Summary of Technologies:
As established in this submission, the subject systems are substantially equivalent to other predicate devices cleared by the FDA for commercial distribution in the United States. The subject devices were shown to be substantially equivalent and have the same technological characteristics to the predicate devices through comparison in areas including design, intended use, material composition, and function. These devices do not contain software or electrical equipment.
7
Performance Data - Summary of Non-Clinical Test Conducted for Determination of Substantial Equivalence
The changes proposed did not require non-clinical testing in order to demonstrate substantial equivalence to the predicate devices.

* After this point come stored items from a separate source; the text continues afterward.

135. Lysophospholipase L2 (2-acylglycerophosphotidate, n-C14:0), EC 3.1.1.5
   2-tetradecanoyl-sn-glycerol 3-phosphate + H2O -> Glycerol 3-phosphate + 2 H+ + tetradecanoate (n-C14:0)  (cytosol)
   Genes: BWG_3503

136. Lysophospholipase L2 (2-acylglycerophosphotidate, n-C14:1), EC 3.1.1.5
   2-tetradec-7-enoyl-sn-glycerol 3-phosphate + H2O -> Glycerol 3-phosphate + 2 H+ + tetradecenoate (n-C14:1)  (cytosol)
   Genes: BWG_3503

137. Lysophospholipase L2 (2-acylglycerophosphotidate, n-C16:0), EC 3.1.1.5
   2-hexadecanoyl-sn-glycerol 3-phosphate + H2O -> Glycerol 3-phosphate + 2 H+ + Hexadecanoate (n-C16:0)  (cytosol)
   Genes: BWG_3503

138. Lysophospholipase L2 (2-acylglycerophosphotidate, n-C16:1)
   2-hexadec-9-enoyl-sn-glycerol 3-phosphate + H2O -> Glycerol 3-phosphate + 2 H+ + Hexadecenoate (n-C16:1)  (cytosol)
   Genes: BWG_3503

139. Lysophospholipase L2 (2-acylglycerophosphotidate, n-C18:0), EC 3.1.1.5
   2-octadecanoyl-sn-glycerol 3-phosphate + H2O -> Glycerol 3-phosphate + 2 H+ + octadecanoate (n-C18:0)  (cytosol)
   Genes: BWG_3503

140. Lysophospholipase L2 (2-acylglycerophosphotidate, n-C18:1)
   2-octadec-11-enoyl-sn-glycerol 3-phosphate + H2O -> Glycerol 3-phosphate + 2 H+ + octadecenoate (n-C18:1)  (cytosol)
   Genes: BWG_3503

141. Lysophospholipase L2 (2-acylglycerophosphoethanolamine, n-C12:0)
   2-Acyl-sn-glycero-3-phosphoethanolamine (n-C12:0) + H2O -> Dodecanoate (n-C12:0) + sn-Glycero-3-phosphoethanolamine + H+  (cytosol)
   Genes: BWG_3503

142. Lysophospholipase L2 (2-acylglycerophosphoethanolamine, n-C14:0)
   2-Acyl-sn-glycero-3-phosphoethanolamine (n-C14:0) + H2O -> sn-Glycero-3-phosphoethanolamine + H+ + tetradecanoate (n-C14:0)  (cytosol)
   Genes: BWG_3503

143. Lysophospholipase L2 (2-acylglycerophosphoethanolamine, n-C14:1)
   2-Acyl-sn-glycero-3-phosphoethanolamine (n-C14:1) + H2O -> sn-Glycero-3-phosphoethanolamine + H+ + tetradecenoate (n-C14:1)  (cytosol)
   Genes: BWG_3503

144. Lysophospholipase L2 (2-acylglycerophosphoethanolamine, n-C16:0), EC 3.1.1.5
   2-Acyl-sn-glycero-3-phosphoethanolamine (n-C16:0) + H2O -> sn-Glycero-3-phosphoethanolamine + H+ + Hexadecanoate (n-C16:0)  (cytosol)
   Genes: BWG_3503

145. Lysophospholipase L2 (2-acylglycerophosphoethanolamine, n-C16:1)
   2-Acyl-sn-glycero-3-phosphoethanolamine (n-C16:1) + H2O -> sn-Glycero-3-phosphoethanolamine + H+ + Hexadecenoate (n-C16:1)  (cytosol)
   Genes: BWG_3503

146. Lysophospholipase L2 (2-acylglycerophosphoethanolamine, n-C18:0), EC 3.1.1.5
   2-Acyl-sn-glycero-3-phosphoethanolamine (n-C18:0) + H2O -> sn-Glycero-3-phosphoethanolamine + H+ + octadecanoate (n-C18:0)  (cytosol)
   Genes: BWG_3503

147. Lysophospholipase L2 (2-acylglycerophosphoethanolamine, n-C18:1)
   2-Acyl-sn-glycero-3-phosphoethanolamine (n-C18:1) + H2O -> sn-Glycero-3-phosphoethanolamine + H+ + octadecenoate (n-C18:1)  (cytosol)
   Genes: BWG_3503

148. Lysophospholipase L2 (2-acylglycerophosphoglycerol, n-C12:0)
   2-Acyl-sn-glycero-3-phosphoglycerol (n-C12:0) + H2O -> Dodecanoate (n-C12:0) + Glycerophosphoglycerol + H+  (cytosol)
   Genes: BWG_3503

149. Lysophospholipase L2 (2-acylglycerophosphoglycerol, n-C14:0)
   2-Acyl-sn-glycero-3-phosphoglycerol (n-C14:0) + H2O -> Glycerophosphoglycerol + H+ + tetradecanoate (n-C14:0)  (cytosol)
   Genes: BWG_3503

150. Lysophospholipase L2 (2-acylglycerophosphoglycerol, n-C14:1)
   2-Acyl-sn-glycero-3-phosphoglycerol (n-C14:1) + H2O -> Glycerophosphoglycerol + H+ + tetradecenoate (n-C14:1)  (cytosol)
   Genes: BWG_3503

151. Lysophospholipase L2 (2-acylglycerophosphoglycerol, n-C16:0)
   2-Acyl-sn-glycero-3-phosphoglycerol (n-C16:0) + H2O -> Glycerophosphoglycerol + H+ + Hexadecanoate (n-C16:0)  (cytosol)
   Genes: BWG_3503

152. Lysophospholipase L2 (2-acylglycerophosphoglycerol, n-C16:1)
   2-Acyl-sn-glycero-3-phosphoglycerol (n-C16:1) + H2O -> Glycerophosphoglycerol + H+ + Hexadecenoate (n-C16:1)  (cytosol)
   Genes: BWG_3503

153. Lysophospholipase L2 (2-acylglycerophosphoglycerol, n-C18:0)
   2-Acyl-sn-glycero-3-phosphoglycerol (n-C18:0) + H2O -> Glycerophosphoglycerol + H+ + octadecanoate (n-C18:0)  (cytosol)
   Genes: BWG_3503

154. Lysophospholipase L2 (2-acylglycerophosphoglycerol, n-C18:1)
   2-Acyl-sn-glycero-3-phosphoglycerol (n-C18:1) + H2O -> Glycerophosphoglycerol + H+ + octadecenoate (n-C18:1)  (cytosol)
   Genes: BWG_3503

155. phosphatidylglycerol phosphate phosphatase (periplasm, n-C14:0), EC 3.1.3.27
   H2O + Phosphatidylglycerophosphate (didodecanoyl, n-C12:0) -> Phosphatidylglycerol (didodecanoyl, n-C12:0) + Phosphate  (periplasm)
   Genes: BWG_0300 or BWG_1109

156. cardiolipin synthase (periplasmic, n-C12:0)
   2 Phosphatidylglycerol (didodecanoyl, n-C12:0) <-> cardiolipin (tetradodecanoyl, n-C12:0) + Glycerol  (periplasm)
   Genes: BWG_0642 or BWG_1077

157. cardiolipin hydrolase (periplasm, n-C12:0)
   cardiolipin (tetradodecanoyl, n-C12:0) + H2O -> H+ + 1,2-didodecanoyl-sn-glycerol 3-phosphate + Phosphatidylglycerol (didodecanoyl, n-C12:0)  (periplasm)

158. Phosphatidate phosphatase (periplasmic, n-C12:0)
   H2O + 1,2-didodecanoyl-sn-glycerol 3-phosphate -> 1,2-Diacyl-sn-glycerol (didodecanoyl, n-C12:0) + Phosphate  (periplasm)
   Genes: BWG_1109

159. Phospholipase A1 (phosphatidate, n-C12:0) (periplasm), EC 3.1.1.32
   H2O + 1,2-didodecanoyl-sn-glycerol 3-phosphate -> 2-dodecanoyl-sn-glycerol 3-phosphate + Dodecanoate (n-C12:0)  (periplasm)
   Genes: BWG_3499

160. Phospholipase A2 (phosphatidate, n-C12:0) (periplasm), EC 3.1.1.4
   H2O + 1,2-didodecanoyl-sn-glycerol 3-phosphate -> 1-dodecanoyl-sn-glycerol 3-phosphate + Dodecanoate (n-C12:0) + H+  (periplasm)
   Genes: BWG_3499

161. Lysophospholipase L1 (2-acylglycerophosphotidate, n-C12:0) (periplasm), EC 3.1.1.5
   1-dodecanoyl-sn-glycerol 3-phosphate + H2O -> Dodecanoate (n-C12:0) + Glycerol 3-phosphate + H+  (periplasm)
   Genes: BWG_0375

162. Phospholipase A1 (phosphatidylglycerol, n-C12:0) (periplasm)
   H2O + Phosphatidylglycerol (didodecanoyl, n-C12:0) -> 2-Acyl-sn-glycero-3-phosphoglycerol (n-C12:0) + Dodecanoate (n-C12:0) + H+  (periplasm)
   Genes: BWG_3499

163. Phospholipase A2 (phosphatidylglycerol, n-C12:0) (periplasm)
   H2O + Phosphatidylglycerol (didodecanoyl, n-C12:0) -> 1-Acyl-sn-glycero-3-phosphoglycerol (n-C12:0) + Dodecanoate (n-C12:0) + H+  (periplasm)
   Genes: BWG_3499

164. Lysophospholipase L1 (2-acylglycerophosphoglycerol, n-C12:0) (periplasm)
   1-Acyl-sn-glycero-3-phosphoglycerol (n-C12:0) + H2O -> Dodecanoate (n-C12:0) + Glycerophosphoglycerol + H+  (periplasm)
   Genes: BWG_0375

165. Glycerophosphodiester phosphodiesterase (Glycerophosphoglycerol), EC 3.1.4.46
   Glycerophosphoglycerol + H2O -> Glycerol 3-phosphate + Glycerol + H+  (periplasm)
   Genes: BWG_2011

166. cardiolipin synthase (periplasmic, n-C14:0)
   2 Phosphatidylglycerol (ditetradecanoyl, n-C14:0) <-> cardiolipin (tetratetradecanoyl, n-C14:0) + Glycerol  (periplasm)
   Genes: BWG_1077 or BWG_0642

167. cardiolipin hydrolase (periplasm, n-C14:0)
   cardiolipin (tetratetradecanoyl, n-C14:0) + H2O -> H+ + 1,2-ditetradecanoyl-sn-glycerol 3-phosphate + Phosphatidylglycerol (ditetradecanoyl, n-C14:0)  (periplasm)

168. Phosphatidate phosphatase (periplasmic, n-C14:0)
   H2O + 1,2-ditetradecanoyl-sn-glycerol 3-phosphate -> 1,2-Diacyl-sn-glycerol (ditetradecanoyl, n-C14:0) + Phosphate  (periplasm)
   Genes: BWG_1109

169. Phospholipase A1 (phosphatidate, n-C14:0) (periplasm), EC 3.1.1.32
   H2O + 1,2-ditetradecanoyl-sn-glycerol 3-phosphate -> 2-tetradecanoyl-sn-glycerol 3-phosphate + tetradecanoate (n-C14:0)  (periplasm)
   Genes: BWG_3499

170. Phospholipase A2 (phosphatidate, n-C14:0) (periplasm), EC 3.1.1.4
   H2O + 1,2-ditetradecanoyl-sn-glycerol 3-phosphate -> 1-tetradecanoyl-sn-glycerol 3-phosphate + H+ + tetradecanoate (n-C14:0)  (periplasm)
   Genes: BWG_3499

171. Lysophospholipase L1 (2-acylglycerophosphotidate, n-C14:0) (periplasm), EC 3.1.1.5
   1-tetradecanoyl-sn-glycerol 3-phosphate + H2O -> Glycerol 3-phosphate + H+ + tetradecanoate (n-C14:0)  (periplasm)
   Genes: BWG_0375

172. Phospholipase A1 (phosphatidylglycerol, n-C14:0) (periplasm)
   H2O + Phosphatidylglycerol (ditetradecanoyl, n-C14:0) -> 2-Acyl-sn-glycero-3-phosphoglycerol (n-C14:0) + H+ + tetradecanoate (n-C14:0)  (periplasm)
   Genes: BWG_3499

Performance Data - Summary of Clinical Test Conducted for Determination of Substantial Equivalence
Published retrospective clinical data for cervical interbody fusion devices similar to the subject devices was completed to support this Premarket Notification. The published clinical outcomes demonstrated that the use of allograft (cancellous and/or corticocancellous bone graft) in anterior cervical interbody fusion poses no new risks to patients. No changes were made to the existing devices; therefore, no additional testing was required or performed.
Substantial Equivalence:
The devices included in this submission have the same or similar intended uses, indications, technological characteristics, and principles of operation as the previously cleared CONSTRUX Mini PEEK Spacer System (K142152). Thus, the subject devices with expanded indications to include allograft (cancellous and/or corticocancellous bone graft) are substantially equivalent to the predicate devices.
Conclusion:
In summary, the expanded indications for the Solitaire®-C Cervical Spacer System, C-Thru™ Anterior Spinal System, and Breckenridge® Small Intervertebral Body Fusion System have the same or similar: intended use, indications for use, technological characteristics, principles of operation and performances as the previously cleared CONSTRUX Mini PEEK Spacer System (K142152). A retrospective evaluation of clinical literature demonstrates that expanding the indications of the above mentioned systems does not raise new questions of safety and that the subject systems are substantially equivalent to the previously cleared CONSTRUX Mini PEEK Spacer System (K142152).